Однако мелкая дрожь все же волнами проходила по всему телу. Женя толкнул дверь и — о счастье! — за столом не было этого въедливого, как ржавчина, Миньки. Завороженно глядя вперед, Женя машинально, вне очереди, подошел к столу и молча протянул сидящим справку.

— Ты чего? — удивленно спросил тот, что сидел на месте Миньки.

— А-а-а, вчерашний, — дружелюбно отозвался уже знакомый второй дядька. — Ну, покажь свой документ.

Он взял справку и, дальнозорко отставив ее, медленно стал читать, периодически поглядывая на парнишку. Женя побелел от напряжения, а тот, аккуратно, складывая справку, так же медленно произнес:

— Ну, стало быть, 1900 года рождения, — казалось, хитровато улыбнулся он. — И в таком разе можно записывать тебя молодым честным солдатом революции, то есть красноармейцем. Пойдешь на курсы пулеметного дела в Крутицкие казармы.

— Мне бы в авиацию, у меня брат…

— Ничего, сначала научись держать винтовку, подрастешь, а потом расправляй крылья. Все, иди.
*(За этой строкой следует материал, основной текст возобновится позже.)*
Organism: Mycobacterium heckeshornense. Proteins placed by automatic annotation (unreviewed entries).

Sub-pathway: 4-amino-2-methyl-5-diphosphomethylpyrimidine from 5-amino-1-(5-phospho-D-ribosyl)imidazole
Step 2 of 3: hydroxymethylpyrimidine kinase (EC 2.7.1.49); phosphooxymethylpyrimidine kinase (EC 2.7.4.7). Genes: MHEC_43800 (A0A7R7GXY5)
  4-amino-5-hydroxymethyl-2-methylpyrimidine + ATP = 4-amino-2-methyl-5-(phosphooxymethyl)pyrimidine + ADP + H(+) [RHEA:23096]
  4-amino-2-methyl-5-(phosphooxymethyl)pyrimidine + ATP = 4-amino-2-methyl-5-(diphosphooxymethyl)pyrimidine + ADP [RHEA:19893]

Sub-pathway: thiamine phosphate from 4-amino-2-methyl-5-diphosphomethylpyrimidine and 4-methyl-5-(2-phosphoethyl)-thiazole
Step 1 of 1: thiamine phosphate synthase (EC 2.5.1.3). Genes: thiE (MHEC_43920, A0A2G8BJR3)
  4-methyl-5-(2-phosphooxyethyl)-thiazole + 4-amino-2-methyl-5-(diphosphooxymethyl)pyrimidine + H(+) = thiamine phosphate + diphosphate [RHEA:22328]
  2-[(2R,5Z)-2-carboxy-4-methylthiazol-5(2H)-ylidene]ethyl phosphate + 4-amino-2-methyl-5-(diphosphooxymethyl)pyrimidine + 2 H(+) = thiamine phosphate + CO2 + diphosphate [RHEA:47844]
  2-(2-carboxy-4-methylthiazol-5-yl)ethyl phosphate + 4-amino-2-methyl-5-(diphosphooxymethyl)pyrimidine + 2 H(+) = thiamine phosphate + CO2 + diphosphate [RHEA:47848]

Sub-pathway: thiamine diphosphate from thiamine phosphate
Step 1 of 1: thiamine-phosphate kinase (EC 2.7.4.16). Genes: thiL (MHEC_34470, A0A2G8BAD3)
  thiamine phosphate + ATP = thiamine diphosphate + ADP [RHEA:15913]

Not placed at a step:
Member: glycine oxidase (EC 1.4.3.19). Genes: thiO (MHEC_43910, A0A2G8BJK1)
  glycine + O2 + H2O = glyoxylate + H2O2 + NH4(+) [RHEA:11532]
Member: tRNA uracil 4-sulfurtransferase (EC 2.8.1.4). Genes: thiI (MHEC_36010, A0A2G8B5Q7)
  [ThiI sulfur-carrier protein]-S-sulfanyl-L-cysteine + a uridine in tRNA + 2 reduced [2Fe-2S]-[ferredoxin] + ATP + H(+) = [ThiI sulfur-carrier protein]-L-cysteine + a 4-thiouridine in tRNA + 2 oxidized [2Fe-2S]-[ferredoxin] + AMP + diphosphate [RHEA:24176]
  [ThiS sulfur-carrier protein]-C-terminal Gly-Gly-AMP + S-sulfanyl-L-cysteinyl-[cysteine desulfurase] + AH2 = [ThiS sulfur-carrier protein]-C-terminal-Gly-aminoethanethioate + L-cysteinyl-[cysteine desulfurase] + A + AMP + 2 H(+) [RHEA:43340]
Member: phosphomethylpyrimidine synthase (EC 4.1.99.17). Genes: thiC (MHEC_43790, A0A2I3EZ53)
  5-amino-1-(5-phospho-beta-D-ribosyl)imidazole + S-adenosyl-L-methionine = 4-amino-2-methyl-5-(phosphooxymethyl)pyrimidine + CO + 5'-deoxyadenosine + formate + L-methionine + 3 H(+) [RHEA:24840]
Member: thiazole synthase (EC 2.8.1.10). Genes: thiG (MHEC_43890, A0A2G8BJP8)
  [ThiS sulfur-carrier protein]-C-terminal-Gly-aminoethanethioate + 2-iminoacetate + 1-deoxy-D-xylulose 5-phosphate = [ThiS sulfur-carrier protein]-C-terminal Gly-Gly + 2-[(2R,5Z)-2-carboxy-4-methylthiazol-5(2H)-ylidene]ethyl phosphate + 2 H2O + H(+) [RHEA:26297]
Member: aminopyrimidine aminohydrolase (EC 3.5.99.2). Genes: MHEC_21890 (A0A2G8BCZ6)
  4-amino-5-aminomethyl-2-methylpyrimidine + H2O = 4-amino-5-hydroxymethyl-2-methylpyrimidine + NH4(+) [RHEA:31799]
  thiamine + H2O = 5-(2-hydroxyethyl)-4-methylthiazole + 4-amino-5-hydroxymethyl-2-methylpyrimidine + H(+) [RHEA:17509]

Pathway: thiamine diphosphate biosynthesis (cofactor biosynthesis) in Mycobacterium heckeshornense.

Пулеметчик, ну и пусть! Все равно здорово, он принят в Красную Армию и скоро поедет на фронт. Сегодня 20 января 1918 года, и это число он запомнит на всю жизнь!

Дома ждала еще одна новость. Приехал брат Василий. Женя едва узнал в стоявшем напротив человеке брата. Худой, в полинялой суконной форме, издававшей резкий, как скипидар, характерный солдатский запах, он весьма отдаленно напоминал Василия. Пожалуй, только глазами. Разглядывание длилось какую-то секунду, и братья бросились друг к другу.

«Вася меня поймет», — обрадованно подумал Женя, когда пришло время объявить о своем поступке.

Однако Вася не понял. В отличие от мамы, безмолвно всплеснувшей руками, он в упор спросил:

— Ты что, спятил?

На такой вопрос новобранец еще не готов был ответить. Оставалось молча слушать, как все бранили его за безрассудство.

Женя крепко спал, когда на кухне семейный совет обсуждал его судьбу. Было решено, что Василий попросит отпустить Женю с пулеметных курсов в распоряжение-его авиационной части.

Наутро Василий один сходил в фабзавком.

— Ну все. Пойдем собираться. Поедешь со мной в Тверь, будешь там служить, — возвратившись, с порога объявил Василий.

— Мама, я буду служить при аэропланах! — Женя бросился к Марии Яковлевне.

— Вась, а зря ты маме не разрешил проводить нас на вокзал, это же недалеко, — упрекнул Женя брата, когда они вышли из дому. Перед глазами все стояла картина, как мама, обхватив сыновей, повисла без сил, причитая: «Не покидайте меня, старую, дорогие соколики!»

— Да, ты думаешь, тебя там, на вокзале, ждет мягкий вагон? «Прощайтесь со своей матушкой, товарищ Женя, мы подождем, а потом тронемся». Черта с два! — почти со злобой шутил он. — Мы еще намотаемся по путям, пока найдем нужный эшелон, а потом зайцами, возможно, на крыше поедем. Так как ты думаешь, приятно будет маме видеть это?

Такая перспектива Женю не охладила. Он весь был в мечтах о предстоящей встрече с аэропланами.

Видимо, у Воробья наступила полоса везения, потому что уже на втором пути оказался эшелон, в котором две платформы отцеплялись в Твери. В темноте братья залезли под брезент и устроились на каких-то ящиках.

Воробей своего добился, он уезжал служить в авиацию!